Records for processing:
§ §

A KEGG organism pathway
Organism: Blastomonas sp. RAC04 (Prokaryotes > Bacteria > Alphaproteobacteria > Blastomonas)

Reaction sequence 1
1. L-Tyrosine <=> 3-(4-Hydroxyphenyl)pyruvate. L-Tyrosine + 2-Oxoglutarate <=> 3-(4-Hydroxyphenyl)pyruvate + L-Glutamate (R00734, EC 2.6.1.1, 2.6.1.57, 2.6.1.9). Catalysed by aspartate aminotransferase: BSY18_667; histidinol-phosphate aminotransferase: hisC (BSY18_3218); aromatic-amino-acid transaminase: BSY18_2373.
2. 3-(4-Hydroxyphenyl)pyruvate => Homogentisate. 3-(4-Hydroxyphenyl)pyruvate + Oxygen <=> Homogentisate + CO2 (R02521, EC 1.13.11.27). Catalysed by 4-hydroxyphenylpyruvate dioxygenase: hppD (BSY18_1045).
3. Homogentisate => 4-Maleylacetoacetate. Reaction R02519. No gene of this genome is placed on this step.
4. 4-Maleylacetoacetate <=> 4-Fumarylacetoacetate (R03181, EC 5.2.1.2). Catalysed by maleylacetoacetate isomerase: maiA (BSY18_3952), maiA (BSY18_942).
5. 4-Fumarylacetoacetate => Acetoacetate + Fumarate. Acetoacetate + Fumarate <=> 4-Fumarylacetoacetate + H2O (R01364, EC 3.7.1.2). Catalysed by fumarylacetoacetate (FAA) hydrolase: BSY18_3505, BSY18_3964, BSY18_945.

Further reactions
- 2-Hydroxy-5-carboxymethylmuconate semialdehyde <=> 5-Carboxymethyl-2-hydroxymuconate. 2-Hydroxy-5-carboxymethylmuconate semialdehyde + NAD+ + H2O <=> 5-Carboxymethyl-2-hydroxymuconate + NADH + H+ (R04418, EC 1.1.1.312). Catalysed by 2-hydroxy-4-carboxymuconate semialdehyde hemiacetal dehydrogenase: BSY18_3525.
- 3,4-Dihydroxyphenylacetaldehyde => 3,4-Dihydroxyphenylacetate. 3,4-Dihydroxyphenylacetaldehyde + NAD+ + H2O <=> 3,4-Dihydroxyphenylacetate + NADH + H+ (R03300, EC 1.2.1.39). Catalysed by phenylacetaldehyde dehydrogenase: BSY18_2917, BSY18_2921, BSY18_3499.
- Tyramine => 4-Hydroxyphenylacetaldehyde. Tyramine + H2O + Oxygen <=> 4-Hydroxyphenylacetaldehyde + Ammonia + Hydrogen peroxide (R02382, EC 1.4.3.4). Catalysed by monoamine oxidase: BSY18_1482, BSY18_2914.
- 4-Hydroxyphenylacetaldehyde <=> 4-Hydroxyphenylacetate. 4-Hydroxyphenylacetaldehyde + NAD+ + H2O <=> 4-Hydroxyphenylacetate + NADH + H+ (R02695, EC 1.2.1.39). Catalysed by phenylacetaldehyde dehydrogenase: BSY18_2917, BSY18_2921, BSY18_3499.
- 2,5-Dihydroxybenzoate => Maleylpyruvate. 2,5-Dihydroxybenzoate + Oxygen <=> Maleylpyruvate (R02656, EC 1.13.11.4). Catalysed by gentisate 1,2-dioxygenase: gtdA (BSY18_3950).
- 3-Fumarylpyruvate => Pyruvate + Fumarate. 3-Fumarylpyruvate + H2O <=> Fumarate + Pyruvate (R01085, EC 3.7.1.20). Catalysed by fumarylpyruvate hydrolase: BSY18_3951.
- 4-Hydroxyphenylacetaldehyde => 4-Hydroxyphenylethanol. 4-Hydroxyphenylethanol + NAD+ <=> 4-Hydroxyphenylacetaldehyde + NADH + H+ (R04304, EC 1.1.1.90). Catalysed by aryl-alcohol dehydrogenase: xylB (BSY18_3954).
- 2-Hydroxy-5-carboxymethylmuconate semialdehyde <=> 5-Carboxymethyl-2-hydroxymuconate. 2-Hydroxy-5-carboxymethylmuconate semialdehyde + NADP+ + H2O <=> 5-Carboxymethyl-2-hydroxymuconate + NADPH + H+ (R04419, EC 1.1.1.312). Catalysed by 2-hydroxy-4-carboxymuconate semialdehyde hemiacetal dehydrogenase: BSY18_3525.
- Succinate semialdehyde => Succinate. Succinate semialdehyde + NAD+ + H2O <=> Succinate + NADH + H+ (R00713, EC 1.2.1.16). Catalysed by succinate-semialdehyde dehydrogenase / glutarate-semialdehyde dehydrogenase: BSY18_149, BSY18_3494.
- Succinate semialdehyde => Succinate. Succinate semialdehyde + NADP+ + H2O <=> Succinate + NADPH + H+ (R00714, EC 1.2.1.16, 1.2.1.79). Catalysed by succinate-semialdehyde dehydrogenase / glutarate-semialdehyde dehydrogenase: BSY18_149, BSY18_3494.
- Dopamine => 3,4-Dihydroxyphenylacetaldehyde. Dopamine + H2O + Oxygen <=> 3,4-Dihydroxyphenylacetaldehyde + Ammonia + Hydrogen peroxide (R04300, EC 1.4.3.4). Catalysed by monoamine oxidase: BSY18_1482, BSY18_2914.
- 3-Methoxytyramine => 3-Methoxy-4-hydroxyphenylacetaldehyde. 3-Methoxytyramine + H2O + Oxygen <=> 3-Methoxy-4-hydroxyphenylacetaldehyde + Hydrogen peroxide + Ammonia (R04890, EC 1.4.3.4). Catalysed by monoamine oxidase: BSY18_1482, BSY18_2914.
- L-Noradrenaline => 3,4-Dihydroxymandelaldehyde. L-Noradrenaline + H2O + Oxygen <=> 3,4-Dihydroxymandelaldehyde + Ammonia + Hydrogen peroxide (R02532, EC 1.4.3.4). Catalysed by monoamine oxidase: BSY18_1482, BSY18_2914.
- L-Normetanephrine => 3-Methoxy-4-hydroxyphenylglycolaldehyde. L-Normetanephrine + H2O + Oxygen <=> 3-Methoxy-4-hydroxyphenylglycolaldehyde + Ammonia + Hydrogen peroxide (R04893, EC 1.4.3.4). Catalysed by monoamine oxidase: BSY18_1482, BSY18_2914.
- L-Adrenaline => 3,4-Dihydroxymandelaldehyde. L-Adrenaline + H2O + Oxygen <=> 3,4-Dihydroxymandelaldehyde + Methylamine + Hydrogen peroxide (R02919, EC 1.4.3.4). Catalysed by monoamine oxidase: BSY18_1482, BSY18_2914.
- L-Metanephrine => 3-Methoxy-4-hydroxyphenylglycolaldehyde. L-Metanephrine + H2O + Oxygen <=> 3-Methoxy-4-hydroxyphenylglycolaldehyde + Hydrogen peroxide + Methylamine (R04894, EC 1.4.3.4). Catalysed by monoamine oxidase: BSY18_1482, BSY18_2914.
- 3,4-Dihydroxyphenylethyleneglycol <=> 3,4-Dihydroxymandelaldehyde. 3,4-Dihydroxyphenylethyleneglycol + NAD+ <=> 3,4-Dihydroxymandelaldehyde + NADH + H+ (R04880, EC 1.1.1.1). Catalysed by S-(hydroxymethyl)glutathione dehydrogenase / alcohol dehydrogenase: BSY18_1115, BSY18_2857, BSY18_3660.

Name of this pathway: Tyrosine metabolism - Blastomonas sp. RAC04
KEGG pathway blas00350
Class: Metabolism > Amino acid metabolism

§ §

Nothing should be returned except the lines from the first line of the data above through the line with "1. L-Tyrosine <=>", each one exact.

A KEGG organism pathway
Organism: Blastomonas sp. RAC04 (Prokaryotes > Bacteria > Alphaproteobacteria > Blastomonas)

Reaction sequence 1
1. L-Tyrosine <=> 3-(4-Hydroxyphenyl)pyruvate. L-Tyrosine + 2-Oxoglutarate <=> 3-(4-Hydroxyphenyl)pyruvate + L-Glutamate (R00734, EC 2.6.1.1, 2.6.1.57, 2.6.1.9). Catalysed by aspartate aminotransferase: BSY18_667; histidinol-phosphate aminotransferase: hisC (BSY18_3218); aromatic-amino-acid transaminase: BSY18_2373.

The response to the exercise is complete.